Being in my 70s, with underlying health issues typical for my age, I have decided that the one thing I should resolutely avoid at this time is to be hospitalized for COVID-19. I have seen enough of what oxygen deficit does to a person’s breathing to dread this condition, far more than pain itself. This — and being intubated and kept alive with a ventilator — is what I most fear about this disease.
Accordingly, I will have myself immunized against COVID as soon as the vaccine of my choice becomes publicly available. Based on my own reading as a nonexpert in this field, my preference would be Moderna, Pfizer, Sputnik V, Novavax, AstraZeneca, and Sinopharm, in that order. This ranking is mainly based on reported safety and efficacy ratings in clinical trials.
But, given the current scarcity of vaccines, particularly of the early ones with completed phase 3 trials and 90-plus percent efficacy, I would seriously consider getting inoculated with any available vaccine with lower efficacy (e.g., 50-plus percent)—if the alternative is to wait indefinitely for the preferred brands. Here, my first choice would be the Johnson & Johnson vaccine.
This would still be a lot better than having no protection at all from moderate or severe COVID-19. While there is no published information that these vaccines actually prevent infection, it is enough that they offer a shield against developing a serious form of the disease.
I would however guard against being inoculated with a vaccine that has not been cleared for importation. I would firmly avoid using smuggled vaccines, even if these were being offered by people I know and implicitly trust. For there’s nothing in the world today that cannot be faked. Without the help of experts from the medical science community, we would have no way of knowing what we are actually getting.
That said, the global outlook on the supply of vaccines does not look very encouraging at this point. According to Bloomberg News, vaccine rollout has begun only in 77 countries, and leading the pack is tiny Israel, where 68.5 percent of the population has received at least one jab of the vaccine.
At present, around 6 million doses are being administered daily around the world, albeit unevenly. At this rate, Bloomberg estimates it will take 5.3 years to cover 75 percent of the world’s population. The period could be shorter once more vaccines from other companies become available. Or it could take longer—if there is significant public resistance to getting vaccinated in some countries, which, ironically, may rise once the threat from COVID-19 subsides as a result of widespread immunization.
The three most popular COVID-19 vaccines in use right now are those produced by Pfizer-BioNTech, Moderna, and AstraZeneca-Oxford. So far, only these three have received emergency use authorization in much of the world. Four other vaccines have been authorized for emergency use in some countries since late last year even while their clinical trials were still ongoing. These are: China’s Sinovac, CanSino, and Sinopharm, and Gamaleya’s Sputnik V from Russia.
Two other vaccines from the United States—Novavax and Johnson & Johnson—have recently completed their clinical trials and may soon get clearance for public use from US authorities. Novavax has reported 89 percent efficacy, which is quite close to the standard earlier set by the Pfizer and Moderna vaccines. But it is the Johnson & Johnson vaccine that is drawing much interest in the developing world despite its lower reported 66 percent efficacy because, unlike the other vaccines that require two doses, this particular vaccine is administered with a single dose.
Of the vaccines made outside the West, Gamaleya’s Sputnik V has recently received favorable reviews in reputable media outlets like the New Yorker magazine. The Russian vaccine was developed in a laboratory that has had extensive experience in producing vaccines against Ebola and MERS. In its Feb. 8, 2021 issue, the New Yorker reports: “Sputnik V—like several other COVID-19 vaccines, developed by Oxford University and AstraZeneca, in the United Kingdom; CanSino Biologics, in China; and Johnson & Johnson, in the United States—is what is known as a vector vaccine. This type of vaccine is much newer than the attenuated or inactivated kind [e.g., Sinovac] but has a longer track record than the mRNA variety [used by Moderna and Pfizer].”

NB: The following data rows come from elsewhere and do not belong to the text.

- Isoheptadecanoyllipoteichoic acid (n=24), linked, unsubstituted + 24 UDP-N-acetyl-alpha-D-glucosamine(2-) ⇌ 24 proton + Isoheptadecanoyllipoteichoic acid (n=24), linked, N-acetyl-D-glucosamine + 24 UDP in the cytosol. isoheptadecanoyl-lipoteichoic acid synthesis (n=24), linked, N-acetylglucosamine substituted (EC 2.7.8.-), encoded by SEEN425_RS19980. MetaNetX MNXR67457.
- proton + Nicotinamide adenine dinucleotide phosphate - reduced + UDP-N-acetyl-3-O-(1-carboxyvinyl)-D-glucosamine → Nicotinamide adenine dinucleotide phosphate + UDP-N-acetylmuramate in the cytosol. UDP-N-acetylenolpyruvoylglucosamine reductase (EC 1.1.1.158), encoded by SEEN425_RS21285 or WP_000149788.1. MetaNetX MNXR55988.
- L-alanine + ATP + UDP-N-acetylmuramate → ADP + proton + hydrogenphosphate + UDP-N-acetylmuramoyl-L-alanine in the cytosol. UDP-N-acetylmuramoyl-L-alanine synthetase (EC 6.3.2.8), encoded by SEEN425_RS24385 or (WP_000919233.1 or WP_000167217.1). MetaNetX MNXR55986.
- ATP + D-Glutamate + UDP-N-acetylmuramoyl-L-alanine → ADP + proton + hydrogenphosphate + UDP-N-acetylmuramoyl-L-alanyl-D-glutamate in the cytosol. UDP-N-acetylmuramoyl-L-alanyl-D-glutamate synthetase (EC 6.3.2.9), encoded by SEEN425_RS24370. MetaNetX MNXR5205.
- ATP + L-lysine + UDP-N-acetylmuramoyl-L-alanyl-D-glutamate ⇌ ADP + proton + hydrogenphosphate + UDP-N-acetylmuramoyl-L-alanyl-alpha-D-glutamyl-L-lysine in the cytosol. UDP-N-acetylmuramoyl-L-alanyl-D-glutamate:L-lysine ligase, encoded by SEEN425_RS15540 or WP_012512869.1.
- meso-2,6-Diaminoheptanedioate + ATP + UDP-N-acetylmuramoyl-L-alanyl-D-glutamate → ADP + proton + hydrogenphosphate + UDP-N-acetylmuramoyl-L-alanyl-D-gamma-glutamyl-meso-2,6-diaminopimelate in the cytosol. UDP-N-acetylmuramoyl-L-alanyl-D-glutamyl-meso-2,6-diaminopimelate synthetase (EC 6.3.2.13), encoded by SEEN425_RS24355. MetaNetX MNXR5186.
- D-Alanyl-D-alanine + ATP + UDP-N-acetylmuramoyl-L-alanyl-D-gamma-glutamyl-meso-2,6-diaminopimelate → ADP + proton + hydrogenphosphate + UDP-N-acetylmuramoyl-L-alanyl-D-glutamyl-meso-2,6-diaminopimeloyl-D-alanyl-D-alanine in the cytosol. UDP-N-acetylmuramoyl-L-alanyl-D-glutamyl-meso-2,6-diaminopimeloyl-D-alanyl-D-alanine synthetase (EC 6.3.2.15), no gene assigned. MetaNetX MNXR5251.
- Undecaprenyl phosphate + UDP-N-acetylmuramoyl-L-alanyl-D-glutamyl-meso-2,6-diaminopimeloyl-D-alanyl-D-alanine → Undecaprenyl-diphospho-N-acetylmuramoyl-L-alanyl-D-glutamyl-meso-2,6-diaminopimeloyl-D-alanyl-D-alanine + UMP in the cytosol. phospho-N-acetylmuramoyl-pentapeptide-transferase (meso-2,6-diaminopimelate) (EC 2.7.8.13), encoded by SEEN425_RS24365 or WP_000964138.1. MetaNetX MNXR4101.
- UDP-N-acetyl-alpha-D-glucosamine(2-) + Undecaprenyl-diphospho-N-acetylmuramoyl-L-alanyl-D-glutamyl-meso-2,6-diaminopimeloyl-D-alanyl-D-alanine → proton + Undecaprenyl-diphospho-N-acetylmuramoyl-(N-acetylglucosamine)-L-ala-D-glu-meso-2,6-diaminopimeloyl-D-ala-D-ala + UDP in the cytosol. UDP-N-acetylglucosamine-N-acetylmuramyl-(pentapeptide)pyrophosphoryl-undecaprenol N-acetylglucosamine transferase (EC 2.4.1.227), encoded by SEEN425_RS24380. MetaNetX MNXR55985.
- ATP + Ammonium + Undecaprenyl-diphospho-N-acetylmuramoyl-(N-acetylglucosamine)-L-ala-D-glu-meso-2,6-diaminopimeloyl-D-ala-D-ala → ADP + proton + hydrogenphosphate + Undecaprenyl-diphospho-N-acetylmuramoyl-(N-acetylglucosamine)-L-alanyl-D-glutaminyl-meso-2,6-diaminopimeloyl-D-alanyl-D-alanine in the cytosol. glutamine synthetase (uaagmda) (EC 6.3.1.2), encoded by SEEN425_RS20425. MetaNetX MNXR83021.
- Peptidoglycan polymer (n-1 subunits) + proton + Undecaprenyl-diphospho-N-acetylmuramoyl-(N-acetylglucosamine)-L-ala-D-glu-meso-2,6-diaminopimeloyl-D-ala-D-ala → Peptidoglycan polymer (n subunits) + Carbon dioxide + Undecaprenyl diphosphate in the cytosol. Peptidoglycan subunit synthesis, encoded by SEEN425_RS24715 or SEEN425_RS17820. MetaNetX MNXR67415.
- Water + Undecaprenyl diphosphate → proton + hydrogenphosphate + Undecaprenyl phosphate in the cytosol. undecaprenyl-diphosphatase (EC 3.6.1.27), encoded by WP_001281933.1 or SEEN425_RS16350. MetaNetX MNXR55989.
- UDP-N-acetyl-alpha-D-glucosamine(2-) + Undecaprenyl phosphate → UMP + Undecaprenyl diphospho N-acetyl-glucosamine in the cytosol. UDP-N-acetylglucosamine:undecaprenylphosphate N-acetylglucosamine -1-phosphate transferase (EC 2.7.8.33), encoded by SEEN425_RS19980. MetaNetX MNXR81467.
- UDP-N-acetylmuramoyl-L-alanyl-gamma-D-glutamyl-L-lysyl-D-alanyl-D-alanine + Undecaprenyl phosphate → Undecaprenyl-diphospho-N-acetylmuramoyl-L-alanyl-gamma-D-glutamyl-L-lysyl-D-alanyl-D-alanine + UMP in the cytosol. phospho-N-acetylmuramoyl-pentapeptide-transferase (gamma-glutamate) (EC 2.7.8.13), encoded by SEEN425_RS24365 or WP_000964138.1. MetaNetX MNXR55822.
Nucleotide salvage pathway in Escherichia coli p0305293 2
Subsystem of AGORA2 Escherichia coli p0305293 2, a genome-scale metabolic model of Escherichia coli p0305293 2, version 2.01. It holds 4 reactions and 4 genes.

- Adenine + 5-Phospho-alpha-D-ribose 1-diphosphate → AMP + Diphosphate in the cytosol. Adenine Phosphoribosyltransferase (EC 2.4.2.7, 2.4.2.8), encoded by ECP03052932_RS04100. Rhea 16612; KEGG R00190; MetaNetX MNXR95482.
- Guanine + 5-Phospho-alpha-D-ribose 1-diphosphate → GMP + Diphosphate in the cytosol. Guanine Phosphoribosyltransferase (EC 2.4.2.22, 2.4.2.7, 2.4.2.8), encoded by ECP03052932_RS02400 or ECP03052932_RS03085. Rhea 25427; KEGG R01229; MetaNetX MNXR100409.
- Hypoxanthine + 5-Phospho-alpha-D-ribose 1-diphosphate → IMP + Diphosphate in the cytosol. Hypoxanthine Phosphoribosyltransferase (Hypoxanthine) (EC 2.4.2.8), encoded by ECP03052932_RS02400. Rhea 17976; KEGG R01132; MetaNetX MNXR100752.
- 5-Phospho-alpha-D-ribose 1-diphosphate + uracil → Diphosphate + UMP in the cytosol. uracil phosphoribosyltransferase (EC 2.4.2.9), encoded by unknown gene and ECP03052932_RS15335. KEGG R00966; MetaNetX MNXR105142.

Genes: ECP03052932_RS04100, ECP03052932_RS02400, ECP03052932_RS03085, ECP03052932_RS15335
AGORA2 Escherichia coli ABU 83972: Primary amine metabolism
Organism: Escherichia coli ABU 83972
4 reactions and 6 genes.

reaction | equation | compartment | EC | gene rule | PMID
MOGMAH: N-Methyl-2-oxoglutaramate methylamidohydrolase | H2O + N-Methyl-2-oxoglutaramate ⇌ 2-Oxoglutarate + methylammonium | cytosol | - | WP_001297937.1 or ECABU_RS21800 | -
OPMNHL: Octopamine hydro-lyase (deaminating) | p-Hydroxyphenylethanolamine ⇌ (4-hydroxyphenyl)acetaldehyde + Ammonium | cytosol | - | WP_001529341.1 or ECABU_RS13090 | -
FTMAORi: NADH:trimethylamine-N-oxide oxidoreductase, irreversible | FAD + H2O + trimethylamine → FADH2 + H+ + Trimethylamine N-oxide | cytosol | - | ECABU_RS05150 or ECABU_RS10820 | -
NTMAORi: NADH:trimethylamine-N-oxide oxidorductase, irreversible | 2 H+ + NADH + Trimethylamine N-oxide → H2O + NAD+ + trimethylamine | cytosol | - | ECABU_RS10820 or ECABU_RS05150 | -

By April 2020, while the rest of the world was busy looking for SARS-CoV-2 testing kits and dwindling supplies of PPE, Gamaleya’s scientists had produced a vaccine that they felt confident enough to administer to themselves and to their families. With 92 percent reported efficacy against COVID-19, Sputnik V has, unfortunately, been available only in very limited quantities.
It is a sad testimony to the absence in our country of a robust and consistent support for scientific research that we are nowhere near this caliber of scientific innovativeness. We remain dependent on technology and pharmaceuticals developed abroad, particularly in the West.
For all President Duterte’s early endorsement of the Chinese vaccine, it is obvious that we actually follow the lead of the US Food and Drug Administration, especially when it comes to COVID-19 vaccines. This is not a bad thing in itself. But, where time is of the essence, it could spell disaster. It means that instead of relying on our own local scientists’ professional judgment to guide us in acquiring a portfolio of vaccines at the soonest possible time, we wait until we are last in line.